Ethan Hawke irradie dans cette première série coécrite avec Mark Richard et jouée avec fougue par le comédien dans une Amérique préparant la guerre entre pro et anti-esclavagistes. A voir sur Be Séries, samedi à 20h30

Ce tandem cinématographique s’inscrit dans la lignée du duo Marty – Doc de Back to the Future. Face à l’illuminé Brown, « Echalote » se montre étonné mais volontaire, toujours prêt à s’investir même dans les projets les plus fous. L’apparition de ce personnage fictif au coeur de ce morceau de l’histoire douloureuse et fratricide des Etats-Unis est la première entorse à la réalité concédée par la série The Good Lord Bird***. Elle suit en cela le roman éponyme de James McBride, dont elle s’inspire largement.

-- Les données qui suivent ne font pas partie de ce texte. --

GalR - Alteromonadales
Alteromonadales, RegPrecise 3

Biological process: Galactose utilization
Effector: Galactose
Regulator family: LacI
Regulator type: Transcription factor
Regulation mode: repressor
Genomes: Pseudoalteromonas haloplanktis TAC125 (5 genes); Alteromonas macleodii 'Deep ecotype' (6 genes)
Most common sites: AAGGGTAAACGCTTACCCCG, CGGGGTAAGCGTTTACCCTT, TAGGGTAAACGTTTAACCCT, AACGGAAAACGTATAACCTC, TATGGTAAACGTTTACCCAA, GAGGTTATACGTTTTCCGTT

Regulated gene orthologs, most conserved first:
- galR (Transcriptional regulator for galactose utilization, LacI family): 2 of 2 genomes (PSHAa1771, MADE_00229)
- galT (Galactose-1-phosphate uridylyltransferase (EC 2.7.7.12)): 2 of 2 genomes (PSHAa1770, MADE_00231)
- galK (Galactokinase (EC 2.7.1.6)): 2 of 2 genomes (PSHAa1769, MADE_00232)
- galM (Aldose 1-epimerase (EC 5.1.3.3)): 2 of 2 genomes (PSHAa1767, MADE_00230)
- galP (Predicted sodium-dependent galactose transporter): 1 of 2 genomes (PSHAa1768)
- omp_Gal (Predicted galactose-specific outer membrane transporter, TonB-dependent): 1 of 2 genomes (MADE_00241)
- lacZ (Beta-galactosidase (EC 3.2.1.23)): 1 of 2 genomes (MADE_00239)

Oignon (Echalote en français) est le surnom que le capitaine sans peur, mais pas sans reproche, a donné au jeune esclave Henry qu’il a sauvé presque contre son gré. Presque, parce qu’un homme menaçait bien sa vie et celle de son père mais rien de tout cela ne serait arrivé sans l’intervention de Brown et les menaces proférées à l’encontre de l’individu.

Cette capacité unique à se fourrer dans le pétrin et à déclencher l’exaspération de ses contemporains est l’autre caractéristique qui fait de John Brown un personnage mi-héroïque, mi-tragicomique. Ethan Hawke s’empare avec fougue de ce rôle hors normes et donne vie à cet anti-esclavagiste illuminé, sorte de Don Quichotte fervent catholique qui a fait de la libération des esclaves sa mission (quasi) « divine ». Ses interminables prières et ses citations de passages entiers de la Bible, y compris en plein échange de tirs, sont un motif récurrent de comédie, tout comme son aveuglement à l’égard de la véritable identité d’Echalote qui n’est qu’un prolongement de ses fourvoiements dans sa façon de mener son combat sanglant. Elle illustre aussi avec ironie la nécessité pour de nombreux Noirs de se conformer à la « vision » des Blancs pour avoir une chance de survie.

Les premières étincelles avant la Guerre de Sécession

Du roman de l’Afro-Américain James McBride, découvert au hasard d’un autre tournage, l’acteur Ethan Hawke a fait son livre de chevet au point de vouloir le transformer en projet de film. Projet adapté en série pour Showtime sur les conseils de sa femme, la productrice Ryan Hawke, qui trouvait que le matériel épique du récit « à la Huckleberry Finn » risquait d’être « sacrifié » s’il se limitait à deux heures sur l’écran.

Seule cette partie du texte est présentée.